Хотя не будем торопиться. В нашей истории есть примеры того, когда первые лица буквально перерождались, удаляясь в критическую минуту в Александрову слободу или обращаясь дрожащим голосом к внимающим радиорепродукторам 'братьям и сестрам'.

Да, минувшие пять лет прожиты не лучшим образом. Но еще не истек срок. В конце концов никому не закрыта дорога в 'работники одиннадцатого часа'. К тому же президент и сам не может не понимать, что у него, в сущности, нет выбора. Точнее, выбор жесткий. Либо отыграть отведенную ему роль 'живой функции', 'директора ОАО 'Россия', ставленника чиновничьей корпорации, постепенно и собственноручно сокращая свой властный ресурс, а затем сдать инвентаризованную страну кому-нибудь из предуказанных преемников. Либо возглавить революцию. В последнем случае действия Путина отнюдь не станут наивным донкихотством. Ибо у него есть и будет то, чего нет у его противников, а именно - ресурс верховной власти в 'кратоцентрическом' обществе. Данное обстоятельство - даже в условиях резкого падения популярности - дорогого стоит. Нужно лишь подать обществу знак, и все прежние претензии и упреки будут в одночасье забыты. Безусловно, чтобы сознательно отказаться от стабильности и предсказуемости и возглавить крайне рискованный проект, которому отнюдь не гарантирован успех, требуется немалая решимость. Найдется ли она у действующего президента?

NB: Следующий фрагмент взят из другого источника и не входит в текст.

Organism: Anaeromyxobacter dehalogenans (strain 2CP-C)

Member: Bifunctional protein GlmU, gene glmU (Adeh_3958), UniProt Q2IGL4, EC 2.7.7.23, 2.3.1.157
  alpha-D-glucosamine 1-phosphate + acetyl-CoA = N-acetyl-alpha-D-glucosamine 1-phosphate + CoA + H(+) [RHEA:13725]
  N-acetyl-alpha-D-glucosamine 1-phosphate + UTP + H(+) = UDP-N-acetyl-alpha-D-glucosamine + diphosphate [RHEA:13509]
  Cofactors: Mg(2+)
  Location: Cytoplasm
  Function: Catalyzes the last two sequential reactions in the de novo biosynthetic pathway for UDP-N-acetylglucosamine (UDP-GlcNAc). The C-terminal domain catalyzes the transfer of acetyl group from acetyl coenzyme A to glucosamine-1-phosphate (GlcN-1-P) to produce N-acetylglucosamine-1-phosphate (GlcNAc-1-P), which is converted into UDP-GlcNAc by the transfer of uridine 5-monophosphate (from uridine 5-triphosphate), a reaction catalyzed by the N-terminal domain.
  Evidence for the pathway: by sequence model
Member: Lipid-A-disaccharide synthase, gene lpxB (Adeh_2625), UniProt Q2IL69, EC 2.4.1.182
  a lipid X + a UDP-2-N,3-O-bis[(3R)-3-hydroxyacyl]-alpha-D-glucosamine = a lipid A disaccharide + UDP + H(+) [RHEA:67828]
  Evidence for the pathway: by sequence model
Member: UDP-3-O-acylglucosamine N-acyltransferase, gene lpxD (Adeh_1083), UniProt Q2IPX9, EC 2.3.1.191
  a UDP-3-O-[(3R)-3-hydroxyacyl]-alpha-D-glucosamine + a (3R)-hydroxyacyl-[ACP] = a UDP-2-N,3-O-bis[(3R)-3-hydroxyacyl]-alpha-D-glucosamine + holo-[ACP] + H(+) [RHEA:53836]
  Function: Catalyzes the N-acylation of UDP-3-O-acylglucosamine using 3-hydroxyacyl-ACP as the acyl donor. Is involved in the biosynthesis of lipid A, a phosphorylated glycolipid that anchors the lipopolysaccharide to the outer membrane of the cell.
  Evidence for the pathway: by sequence model

Pathway: LPS lipid A biosynthesis (bacterial outer membrane biogenesis) in Anaeromyxobacter dehalogenans (strain 2CP-C).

К сожалению, в общественном мнении проблема будущей роли Путина ставится механистически: пойдет он еще на один срок или нет. Хотя вопрос вслед за Виталием Третьяковым, пожалуй, надо ставить иначе: 'Нужен ли нам Путин после 2008 года?' (См. 'Политический класс', 2005, #5, 6.) Или еще точнее: 'А какой Путин нам нужен?' И в зависимости от ответа можно будет говорить о привязке к тем или иным срокам. Ведь для нашего общества мертвая буква закона ровным счетом ничего не значит, если вопрос встанет ребром - либо доведение до конца масштабного проекта, либо следование каким-то писаным формулировкам. Было бы ради чего, а легитимацию всегда можно найти. Мы - другие, и не надо считать наше правосознание ущербным. По крайней мере нам всегда будут казаться смешными и нелепыми обуревающие Запад феминистские страсти или возможность уголовного преследования по подозрению в сексуальных домогательствах.

Однако времени у президента остается все меньше и меньше. Тем более что вплотную приблизился август, традиционно отмеченный в новейшей российской истории как месяц потрясений и катастроф...

Примечания.

1 Подробнее об этом новом классе см. в интервью А.Неклессы 'Мир на пороге новой геокультурной катастрофы'// Политический класс, 2005, #5. С. 63 - 70.

2 Распространенный в обществе взгляд на расстановку политических сил и кадровый состав группировок, складывающихся в России в контексте темы 'бархатной революции', представлен на сайте intelros.ru многомесячным 'народным рейтингом', прямо посвященным данной теме.